~|12. BÖLÜM|~ : 'Sevmeyeceksen Benim Gibi.'

877 83 77
                                    

Artık duran gözyaşlarının yerini derin iç çekişlere bırakan Asiye, camdan dışarıya bakıyordu. O mesajlarla hiçbir ilgisi yoktu. Ama neden inanmamıştı abisi? Nasıl kanardı böylesi iğrenç yalanlara? Nasıl düşerdi bu hain tuzağa?

Asiye'nin tekrar ağlamaya başladığını gören Aliye, başını geriye yasladı. Neydi bu başlarına gelen musibetler? Ne kendi ne kardeşi o mesajlardan haberdardı. Fakat alenen onların telefonundan gönderildiği onaylanmıştı.

Asiye'nin elinin üzerine koydu avuçlarını Aliye. Ezan bitene kadar dua etti. Birilerinin onlara yardım etmelerini diledi. Bunu onlara yapanının kim olduğunu bulabilmek için güç diledi.

Eve yaklaşan Vahab, hızını kesti.

"Siz nasıl geldiniz? Kim dedi orada olduğumuzu?"

Cevap vermedi kızlar. Ne kaynaklarının ifşa olmasını istiyorlardı ne de geliş yolunun rezaletini açığa çıkarmak.

Cevap alamayınca bozulsa da tepki vermedi Vahab, telefonunu çıkarıp babasını aradı arabayı görülmeyecek bir yere çekerken.

Aramasına cevap verilene kadar nefesini tuttu.

"Alo! Vahab neredesiniz? Ezan okundu ne sofra hazır, ne siz ortadasınız?
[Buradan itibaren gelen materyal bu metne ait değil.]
One subsystem of Rhizobium leguminosarum 3841 bacteroid (CarolinSchulte/bacteroid-metabolism), a genome-scale metabolic model of Rhizobium leguminosarum: 14 reactions and 14 genes.

1. L-O-Phosphoserine phosphohydrolase, EC 3.1.3.3
   H2O + phosphoserine => Phosphate + L-Serine  (cytosol_0)
   Genes: RL_RS16745
   Note: SerB essential for growth on minimal media according to Wheatley e al. 2017

2. serine hydroxymethyltransferase- SHMT, EC 2.1.2.1
   H2O + Glycine + 5-10-Methylenetetrahydrofolate <=> L-Serine + Tetrahydrofolate  (cytosol_0)
   Genes: RL_RS08395
   Note: GlyA detected in bacteroid proteome; insertions cause growth defects on minimal media according to Wheatley et al. 2017

3. serine O-acetyltransferase, EC 2.3.1.30
   Acetyl-CoA + L-Serine => CoA + O-Acetyl-L-serine  (cytosol_0)
   Genes: RL_RS11450

4. S-aminomethyldihydrolipoylprotein:(6S)-tetrahydrofolate, EC 2.1.2.10
   Tetrahydrofolate + S-Aminomethyldihydrolipoylprotein => NH3 + 5-10-Methylenetetrahydrofolate + Dihydrolipolprotein  (cytosol_0)
   Genes: RL_RS13255

5. dihydrolipoylprotein:NAD+ oxidoreductase, EC 1.8.1.4
   NAD + Dihydrolipolprotein <=> NADH + H+ + Lipoylprotein  (cytosol_0)
   Genes: RL_RS11630 and RL_RS22840
   Note: LpdA1 and LpdA2 detected in bacteroid proteome; insertions in both genes cause growth defects on minimal media according to Wheatley et al. 2017

6. glycine:lipoylprotein oxidoreductase (decarboxylating and, EC 1.4.4.2
   Glycine + H+ + Lipoylprotein => CO2 + S-Aminomethyldihydrolipoylprotein  (cytosol_0)
   Genes: RL_RS13265
   Note: GcvP detected in bacteroid proteome

7. L-Threonine acetaldehyde-lyase, EC 4.1.2.5
   L-Threonine <=> Glycine + Acetaldehyde  (cytosol_0)
   Genes: RL_RS21085
   Note: LtaE detected in bacteroid proteome

8. Succinyl-CoA:glycine C-succinyl-transferase(decarboxylating), EC 2.3.1.29
   Acetyl-CoA + Glycine <=> CoA + L-2-Amino-acetoacetate  (cytosol_0)
   Genes: RL_RS17545
   Note: Kbl detected in bacteroid proteome

9. L-Threonine:NAD+ oxidoreductase, EC 1.1.1.103
   NAD + L-Threonine <=> NADH + H+ + L-2-Amino-acetoacetate  (cytosol_0)
   Genes: RL_RS17540
   Note: Tdh detected in bacteroid proteome

10. L-2-amino-3-oxobutanoate decarboxylation (spontaneous), EC 1.1.1.381
   H+ + L-2-Amino-acetoacetate => CO2 + Aminoacetone  (cytosol_0)
   Genes: spontaneous

11. Aminoacetone:oxygen oxidoreductase(deaminating)(flavin-containing), EC 1.4.3.21
   H2O + O2 + Aminoacetone => NH3 + H2O2 + 2-Oxopropanal  (cytosol_0)
   Genes: RL_RS15680

12. threonine dehydratase, EC 4.3.1.19
   L-Threonine => NH3 + 2-Oxobutyrate  (cytosol_0)
   Genes: RL_RS20910
   Note: TdcB1 detected in bacteroid proteome

13. 3-phospho-glycerate dehydrogenase, EC 1.1.1.95
   NAD + 3-Phosphoglycerate <=> NADH + H+ + 3-Phosphonooxypyruvate  (cytosol_0)
   Genes: RL_RS20430
   Note: Protein detected in bacteroid proteome; gene essential for growth on minimal media according to Wheatley et al. 2017

14. phosphoserine aminotransferase, EC 2.6.1.52
   2-Oxoglutarate + phosphoserine <=> L-Glutamate + 3-Phosphonooxypyruvate  (cytosol_0)
   Genes: RL_RS20435
   Note: SerC detected in bacteroid proteome; gene essential for growth on minimal media according to Wheatley et al. 2017

Genes: RL_RS17545, RL_RS16745, RL_RS21085, RL_RS08395, RL_RS20910, RL_RS17540, RL_RS20430, RL_RS15680, RL_RS20435, RL_RS13265, RL_RS11630, RL_RS22840, RL_RS13255, RL_RS11450

Subsystem: Glycine, serine, threonine metabolism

Bu ne rezalet?!"

Ethem Bey'in tahammül sınırlarını aştığını belli eden sesine karşın nefesini bir anda salan Vahab, sanki maraton koşmuş gibi soluk soluğa girdi konuşmaya.

"Baba... Hamit'le Mete... Ağır yaralanmışlar."

"Ne?!"

Telefonu kulağından uzaklaştıran Vahab, daha ne kadar abartabileceğini tartıyordu. Ali Ömer'in mesajında dediği gibi herkesi evden çıkarmalıydı.

"Abdullah hastanede şimdi. Durumları çok ciddiymiş. Ameliyatta olabilirler. Belki de çoktan..."

Vahab'ın söyledikleriyle yüzündeki yaşları silen Asiye, öne atılmıştı daha iyi duyabilmek için. Sadece dayak yemişlerdi. Evet belki birkaç kırık çatlak oluşmuş olabilirdi. Fakat Vahab'ın anlattığı kadar abartılacak bir durum söz konusu değildi. Ne yapmaya çalışıyordu?

"Hangi hastane?"

Adres için babasını Abdullah'a yönlendiren Vahab, beklemeye koyuldu arabanın ledlerini kapatarak iyice karanlığa boğularak.

Birkaç dakika sonra evin bahçesinden üç araç çıkmıştı.

"Aliye. Eve dikkat çekmeden girip kimlerin içeride kaldığını bana mesaj atar mısın?"

Kaşlarını çatan Aliye, gidiş yolunda kapattığı telefonunun açma tuşuna bastı.

"Neler çeviriyorsunuz?"

"Sonra anlatırım. Şimdi dediğimi yap."

Oflayarak arabadan inen Aliye'nin peşi sıra kendi tarafındaki kapıyı açmaya yeltenen Asiye'yi geriye dönerek durdurdu Vahab.

"Sen kal."

Eli kapının kolunda öylece kalakalan Asiye, nefes almayı unutarak sordu.

"Neden?"

"Eğer evde çok fazla kişi varsa oyalamaya gidebilmen için."

Yüzünde ne zaman oluştuğunu farketmediği gülümsemesi solan Asiye, başını önüne eğdi. Ne bekliyordu ki? 'Dur Asiye! Yaralandın galiba.'demesini mi? Yoksa 'Gidersen aklım sen de kalır?' mı? Hani hayal kurmayı sadece onun yüzünün olmadığı zamanlarda kullanacaktı?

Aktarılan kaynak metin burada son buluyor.